Dataset excerpts:
Glycine, serine and threonine metabolism in unclassified Ruminococcaceae (metagenomic species pangenome msp_0957)
Subsystem of Gut microbiome atlas model msp_0957, a genome-scale metabolic model of unclassified Ruminococcaceae (metagenomic species pangenome msp_0957). It holds 14 reactions.
The model file names no subsystems; reactions are grouped by the subsystem or pathway that their identifiers have in BiGG, VMH, KEGG or MetaCyc.

1. ATP:L-aspartate 4-phosphotransferase (rxn00337), EC 2.7.2.4
   ATP + L-Aspartate + H+ ⇌ ADP + 4-Phospho-L-aspartate  (cytosol)

2. L-Aspartate-4-semialdehyde:NADP+ oxidoreductase (phosphorylating) (rxn01643), EC 1.2.1.11
   NADP + Phosphate + L-Aspartate4-semialdehyde ⇌ NADPH + 4-Phospho-L-aspartate  (cytosol)

3. Sarcosine:oxygen oxidoreductase (demethylating) (rxn00433), EC 1.5.3.1
   H2O + O2 + Sarcosine → H2O2 + Glycine + Formaldehyde  (cytosol)

4. Glycine:2-oxoglutarate aminotransferase (rxn00275), EC 2.6.1.4
   2-Oxoglutarate + Glycine ⇌ L-Glutamate + Glyoxalate  (cytosol)

5. 3-Phosphoserine:2-oxoglutarate aminotransferase (rxn02914), EC 2.6.1.52
   2-Oxoglutarate + phosphoserine ⇌ L-Glutamate + 3-Phosphonooxypyruvate  (cytosol)

6. L-2,4-diaminobutyrate:2-oxoglutarate 4-aminotransferase (rxn04786), EC 2.6.1.76
   L-Glutamate + L-Aspartate4-semialdehyde ⇌ 2-Oxoglutarate + L-2,4-Diaminobutyrate  (cytosol)

7. L-2,4-diaminobutanoate carboxy-lyase (rxn07465), EC 4.1.1.86
   H+ + L-2,4-Diaminobutyrate → CO2 + 1,3-Propanediamine  (cytosol)

8. 3-Phospho-D-glycerate:NAD+ 2-oxidoreductase (rxn01101), EC 1.1.1.95
   NADH + H+ + 3-Phosphonooxypyruvate → NAD + 3-Phosphoglycerate  (cytosol)

9. L-Threonine acetaldehyde-lyase (rxn00541), EC 4.1.2.5
   Glycine + Acetaldehyde → L-Threonine  (cytosol)

10. 5,10-Methylenetetrahydrofolate:glycine hydroxymethyltransferase (rxn00692), EC 2.1.2.1
   H2O + Glycine + 5-10-Methylenetetrahydrofolate ⇌ L-Serine + Tetrahydrofolate  (cytosol)

11. L-Serine hydro-lyase (adding indoleglycerol-phosphate) (rxn01964), EC 4.2.1.20
   L-Serine + Indoleglycerol phosphate → H2O + L-Tryptophan + Glyceraldehyde3-phosphate  (cytosol)

12. CDPdiacylglycerol:L-serine 3-O-phosphatidyltransferase (rxn06044), EC 2.7.8.8
   L-Serine + CDP-diacylglycerol → CMP + H+ + ps_BS  (cytosol)

13. L-Cystathionine Lysteine-lyase (deaminating) (rxn00742), EC 4.4.1.1
   H2O + Cystathionine ⇌ NH3 + L-Cysteine + 2-Oxobutyrate  (cytosol)

14. L-Allothreonine acetaldehyde-lyase (rxn04142), EC 4.1.2.5
   L-Allothreonine → Glycine + Acetaldehyde  (cytosol)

Directions for this task:
Return exactly the lines of the data, and only those, from the line with "14. L-Allothreonine acetaldehyde-lyase" through the last line, inclusive.

Answer to the exercise:
14. L-Allothreonine acetaldehyde-lyase (rxn04142), EC 4.1.2.5
   L-Allothreonine → Glycine + Acetaldehyde  (cytosol)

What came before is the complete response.